Non-invasive evaluation of the conduit function and the buffering function of large arteries in man.

The purpose of this study was to validate a two-dimensional (2D) echography coupled range-gated Doppler system for the non-invasive measurement of internal diameter, blood flow velocity, and pulse wave velocity of peripheral arteries, such as the common carotid artery (CCA), femoral artery (FA), and brachial artery (BA) in man. The array of the ultrasonic system and the Doppler probe were attached and formed a fixed angle (38 degrees 30'). The artery was firstly visualized using the echo-graphic array probe in order to position the Doppler beam. Then, the range-gated Doppler system was used to measure both internal diameter and blood flow velocity with the sample volume position covering the internal diameter. Using a hydraulic device, there was an obvious correlation between the calculated and the measured velocities (r = 0.98). Normal values of diameter, blood flow velocity and blood flow were measured in 18 healthy volunteers. The means (+/- 1 standard deviation) was as follows: diameter, CCA = 0.636 +/- 0.027 cm, FA = 0.843 +/- 0.074 cm, BA = 0.302 +/- 0.052 cm; flow velocity, CCA = 19.5 +/- 2.1 cm s-1, FA = 11.4 +/- 1.2 cm s-1, BA = 6.7 +/- 1.0 cm s-1. Blood flows were as follows: CCA, 370.6 +/- 42.5 ml mn-1, FA 387.0 +/- 75.0 ml mn-1 and BA (wrist occlusion) 29.8 +/- 12.5 ml mn-1. The intra-observer reproducibilities for CCA, FA and BA were respectively: for diameter, 4.9%, 4.12% and 14.8%; for velocity, 8.9%, 10.6% and 10.2%. The inter-observer reproducibilities were respectively: for diameter, 5.6%, 5.4% and 11.3% for velocity, 6.5%, 5.7% and 6.3%. Simultaneous determinations of pulse wave velocity from blood flow velocity recording allowed estimations of the distensibility of these arteries.
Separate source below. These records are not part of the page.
Reaction sequence 4:
1) 3-Methyl-2-oxobutanoic acid + Acetyl-CoA <=> alpha-Isopropylmalate. alpha-Isopropylmalate + CoA <=> Acetyl-CoA + 3-Methyl-2-oxobutanoic acid + H2O (R01213, EC 2.3.3.13). Catalysed by 2-isopropylmalate synthase: NQ558_05535.
2) alpha-Isopropylmalate <=> (2R,3S)-3-Isopropylmalate. alpha-Isopropylmalate <=> 2-Isopropylmaleate + H2O (R03968, EC 4.2.1.33). Catalysed by 3-isopropylmalate/(R)-2-methylmalate dehydratase large subunit: leuC (NQ558_10095); 3-isopropylmalate/(R)-2-methylmalate dehydratase small subunit: leuD (NQ558_10090). Then: (2R,3S)-3-Isopropylmalate <=> 2-Isopropylmaleate + H2O (R04001, EC 4.2.1.33). Catalysed by 3-isopropylmalate/(R)-2-methylmalate dehydratase large subunit: leuC; 3-isopropylmalate/(R)-2-methylmalate dehydratase small subunit: leuD.
3) (2R,3S)-3-Isopropylmalate => 4-Methyl-2-oxopentanoate. (2R,3S)-3-Isopropylmalate + NAD+ <=> (2S)-2-Isopropyl-3-oxosuccinate + NADH + H+ (R04426, EC 1.1.1.85). Catalysed by 3-isopropylmalate dehydrogenase: leuB (NQ558_09240). Then: 4-Methyl-2-oxopentanoate + CO2 <=> (2S)-2-Isopropyl-3-oxosuccinate (R01652). Non-enzymatic.

Reaction sequence 5:
1) L-Serine <=> O-Acetyl-L-serine. L-Serine + Acetyl-CoA <=> O-Acetyl-L-serine + CoA (R00586, EC 2.3.1.30). Catalysed by serine O-acetyltransferase: cysE (NQ558_10150).
2) O-Acetyl-L-serine + Hydrogen sulfide <=> L-Cysteine. O-Acetyl-L-serine + Hydrogen sulfide <=> L-Cysteine + Acetate (R00897, EC 2.5.1.47). Catalysed by cysteine synthase: cysK (NQ558_06530).

Reaction sequence 6:
1) D-Glyceraldehyde 3-phosphate + Pyruvate <=> 1-Deoxy-D-xylulose 5-phosphate. Pyruvate + D-Glyceraldehyde 3-phosphate <=> 1-Deoxy-D-xylulose 5-phosphate + CO2 (R05636, EC 2.2.1.7). Catalysed by 1-deoxy-D-xylulose-5-phosphate synthase: dxs (NQ558_07980).
2) 1-Deoxy-D-xylulose 5-phosphate <=> 2-C-Methyl-D-erythritol 4-phosphate. 2-C-Methyl-D-erythritol 4-phosphate + NADP+ <=> 1-Deoxy-D-xylulose 5-phosphate + NADPH + H+ (R05688, EC 1.1.1.267). Catalysed by 1-deoxy-D-xylulose-5-phosphate reductoisomerase: NQ558_07295.
3) 2-C-Methyl-D-erythritol 4-phosphate <=> 4-(Cytidine 5'-diphospho)-2-C-methyl-D-erythritol. 2-C-Methyl-D-erythritol 4-phosphate + CTP <=> 4-(Cytidine 5'-diphospho)-2-C-methyl-D-erythritol + Diphosphate (R05633, EC 2.7.7.60). Catalysed by 2-C-methyl-D-erythritol 4-phosphate cytidylyltransferase: ispD (NQ558_12485).
4) 4-(Cytidine 5'-diphospho)-2-C-methyl-D-erythritol <=> 2-Phospho-4-(cytidine 5'-diphospho)-2-C-methyl-D-erythritol. 4-(Cytidine 5'-diphospho)-2-C-methyl-D-erythritol + ATP <=> 2-Phospho-4-(cytidine 5'-diphospho)-2-C-methyl-D-erythritol + ADP (R05634, EC 2.7.1.148). Catalysed by 4-diphosphocytidyl-2-C-methyl-D-erythritol kinase: ispE (NQ558_05585).
5) 2-Phospho-4-(cytidine 5'-diphospho)-2-C-methyl-D-erythritol <=> 2-C-Methyl-D-erythritol 2,4-cyclodiphosphate. 2-Phospho-4-(cytidine 5'-diphospho)-2-C-methyl-D-erythritol <=> 2-C-Methyl-D-erythritol 2,4-cyclodiphosphate + CMP (R05637, EC 4.6.1.12). Catalysed by 2-C-methyl-D-erythritol 2,4-cyclodiphosphate synthase: ispF (NQ558_10165).
6) 2-C-Methyl-D-erythritol 2,4-cyclodiphosphate <=> 1-Hydroxy-2-methyl-2-butenyl 4-diphosphate. 2-C-Methyl-D-erythritol 2,4-cyclodiphosphate + 2 Reduced ferredoxin <=> 1-Hydroxy-2-methyl-2-butenyl 4-diphosphate + H2O + 2 Oxidized ferredoxin (R08689, EC 1.17.7.1). Catalysed by (E)-4-hydroxy-3-methylbut-2-enyl-diphosphate synthase: ispG (NQ558_07305). Alternatively: 1-Hydroxy-2-methyl-2-butenyl 4-diphosphate + H2O + Oxidized flavodoxin <=> 2-C-Methyl-D-erythritol 2,4-cyclodiphosphate + Reduced flavodoxin (R10859, EC 1.17.7.3). Catalysed by (E)-4-hydroxy-3-methylbut-2-enyl-diphosphate synthase: ispG.
7) 1-Hydroxy-2-methyl-2-butenyl 4-diphosphate <=> Isopentenyl diphosphate. 1-Hydroxy-2-methyl-2-butenyl 4-diphosphate + 2 Reduced ferredoxin + 2 H+ <=> Isopentenyl diphosphate + 2 Oxidized ferredoxin + H2O (R05884, EC 1.17.7.4). Catalysed by 4-hydroxy-3-methylbut-2-en-1-yl diphosphate reductase: ispH (NQ558_08245).
8) Isopentenyl diphosphate <=> Dimethylallyl diphosphate. Reaction R01123. No gene of this genome is placed on this step.

Reaction sequence 7:
1) 5-Phospho-alpha-D-ribose 1-diphosphate <=> 1-(5-Phospho-D-ribosyl)-ATP. 1-(5-Phospho-D-ribosyl)-ATP + Diphosphate <=> ATP + 5-Phospho-alpha-D-ribose 1-diphosphate (R01071, EC 2.4.2.17). Catalysed by ATP phosphoribosyltransferase: hisG (NQ558_08765).
2) 1-(5-Phospho-D-ribosyl)-ATP <=> Phosphoribosyl-AMP. Reaction R04035. No gene of this genome is placed on this step.
3) Phosphoribosyl-AMP <=> 5-(5-Phospho-D-ribosylaminoformimino)-1-(5-phosphoribosyl)-imidazole-4-carboxamide. Reaction R04037. No gene of this genome is placed on this step.
4) 5-(5-Phospho-D-ribosylaminoformimino)-1-(5-phosphoribosyl)-imidazole-4-carboxamide <=> N-(5'-Phospho-D-1'-ribulosylformimino)-5-amino-1-(5''-phospho-D-ribosyl)-4-imidazolecarboxamide. Reaction R04640. No gene of this genome is placed on this step.
5) N-(5'-Phospho-D-1'-ribulosylformimino)-5-amino-1-(5''-phospho-D-ribosyl)-4-imidazolecarboxamide <=> D-erythro-1-(Imidazol-4-yl)glycerol 3-phosphate. N-(5'-Phospho-D-1'-ribulosylformimino)-5-amino-1-(5''-phospho-D-ribosyl)-4-imidazolecarboxamide + L-Glutamine <=> D-erythro-1-(Imidazol-4-yl)glycerol 3-phosphate + 1-(5'-Phosphoribosyl)-5-amino-4-imidazolecarboxamide + L-Glutamate (R04558, EC 4.3.2.10). Catalysed by imidazole glycerol-phosphate synthase subunit HisF: hisF (NQ558_09570); imidazole glycerol-phosphate synthase subunit HisH: hisH (NQ558_09575).
6) D-erythro-1-(Imidazol-4-yl)glycerol 3-phosphate <=> 3-(Imidazol-4-yl)-2-oxopropyl phosphate. D-erythro-1-(Imidazol-4-yl)glycerol 3-phosphate <=> 3-(Imidazol-4-yl)-2-oxopropyl phosphate + H2O (R03457, EC 4.2.1.19). Catalysed by imidazoleglycerol-phosphate dehydratase: hisB (NQ558_08755).
7) 3-(Imidazol-4-yl)-2-oxopropyl phosphate <=> L-Histidinol phosphate. L-Histidinol phosphate + 2-Oxoglutarate <=> 3-(Imidazol-4-yl)-2-oxopropyl phosphate + L-Glutamate (R03243, EC 2.6.1.9). Catalysed by histidinol-phosphate aminotransferase: hisC (NQ558_11825).
8) L-Histidinol phosphate <=> L-Histidinol. Reaction R03013. No gene of this genome is placed on this step.
9) L-Histidinol <=> L-Histidinal. L-Histidinol + NAD+ <=> L-Histidinal + NADH + H+ (R03012, EC 1.1.1.23). Catalysed by histidinol dehydrogenase: hisD (NQ558_08760).
10) L-Histidinal <=> L-Histidine. L-Histidinal + H2O + NAD+ <=> L-Histidine + NADH + H+ (R01163, EC 1.1.1.23). Catalysed by histidinol dehydrogenase: hisD.

Reaction sequence 8:
1) Ammonia <=> L-Glutamine. ATP + L-Glutamate + Ammonia <=> ADP + Orthophosphate + L-Glutamine (R00253, EC 6.3.1.2). Catalysed by glutamine synthetase: glnA (NQ558_00545), NQ558_04395.
2) L-Glutamine <=> Carbamoyl phosphate. 2 ATP + L-Glutamine + HCO3- + H2O <=> 2 ADP + Orthophosphate + L-Glutamate + Carbamoyl phosphate (R00575, EC 6.3.5.5). Catalysed by carbamoyl-phosphate synthase large subunit: carB (NQ558_07465); carbamoyl-phosphate synthase small subunit: NQ558_07460.
3) Carbamoyl phosphate <=> L-Citrulline. Carbamoyl phosphate + L-Ornithine <=> Orthophosphate + L-Citrulline (R01398, EC 2.1.3.3). Catalysed by ornithine carbamoyltransferase: argF (NQ558_01260).
4) L-Citrulline <=> N-(L-Arginino)succinate. ATP + L-Citrulline + L-Aspartate <=> AMP + Diphosphate + N-(L-Arginino)succinate (R01954, EC 6.3.4.5). Catalysed by argininosuccinate synthase: NQ558_11630.
5) N-(L-Arginino)succinate <=> L-Arginine. N-(L-Arginino)succinate <=> Fumarate + L-Arginine (R01086, EC 4.3.2.1). Catalysed by argininosuccinate lyase: argH (NQ558_09200).
6) L-Arginine <=> CO2 + Ammonia. Reaction R13308. No gene of this genome is placed on this step.

Reaction sequence 9:
1) Phosphoenolpyruvate + D-Erythrose 4-phosphate <=> 2-Dehydro-3-deoxy-D-arabino-heptonate 7-phosphate. Phosphoenolpyruvate + D-Erythrose 4-phosphate + H2O <=> 2-Dehydro-3-deoxy-D-arabino-heptonate 7-phosphate + Orthophosphate (R01826, EC 2.5.1.54). Catalysed by 3-deoxy-7-phosphoheptulonate synthase: NQ558_08155.
2) 2-Dehydro-3-deoxy-D-arabino-heptonate 7-phosphate <=> 3-Dehydroquinate. 2-Dehydro-3-deoxy-D-arabino-heptonate 7-phosphate <=> 3-Dehydroquinate + Orthophosphate (R03083, EC 4.2.3.4). Catalysed by 3-dehydroquinate synthase: aroB (NQ558_08630).
3) 3-Dehydroquinate <=> 3-Dehydroshikimate. Reaction R03084. No gene of this genome is placed on this step.
4) 3-Dehydroshikimate <=> Shikimate. Reaction R02413. No gene of this genome is placed on this step.
5) Shikimate <=> Shikimate 3-phosphate. ATP + Shikimate <=> ADP + Shikimate 3-phosphate (R02412, EC 2.7.1.71). Catalysed by shikimate kinase: NQ558_05520.
6) Shikimate 3-phosphate <=> 5-O-(1-Carboxyvinyl)-3-phosphoshikimate. Reaction R03460. No gene of this genome is placed on this step.
7) 5-O-(1-Carboxyvinyl)-3-phosphoshikimate <=> Chorismate. 5-O-(1-Carboxyvinyl)-3-phosphoshikimate <=> Chorismate + Orthophosphate (R01714, EC 4.2.3.5). Catalysed by chorismate synthase: aroC (NQ558_09255).

Reaction sequence 10:
1) L-Valine <=> 3-Methyl-2-oxobutanoic acid. Reaction R01214 (NQ558_06875), as in step 5 of reaction sequence 1.
2) 3-Methyl-2-oxobutanoic acid <=> 2-Dehydropantoate. 5,10-Methylenetetrahydrofolate + 3-Methyl-2-oxobutanoic acid + H2O <=> Tetrahydrofolate + 2-Dehydropantoate (R01226, EC 2.1.2.11). Catalysed by 3-methyl-2-oxobutanoate hydroxymethyltransferase: panB (NQ558_00420).
3) 2-Dehydropantoate <=> (R)-Pantoate. Reaction R02472. No gene of this genome is placed on this step.
4) New starting compound: L-Aspartate <=> beta-Alanine. L-Aspartate <=> beta-Alanine + CO2 (R00489, EC 4.1.1.11). Catalysed by aspartate 1-decarboxylase: NQ558_00410.
5) (R)-Pantoate + beta-Alanine <=> Pantothenate. ATP + (R)-Pantoate + beta-Alanine <=> AMP + Diphosphate + Pantothenate (R02473, EC 6.3.2.1). Catalysed by pantoate--beta-alanine ligase: panC (NQ558_00415).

Finally, the coupled echo and range-gated Doppler system permitted non-invasive evaluation of blood flow calculated as the product of the vessel cross-sectional area and measured blood velocity and also of arterial compliance as the ratio of the cross-sectional area and the square of pulse wave velocity. Such estimations of the conduit and buffering functions of peripheral large arteries in man were shown to be more accurate for the common carotid and the femoral arteries than for the brachial artery.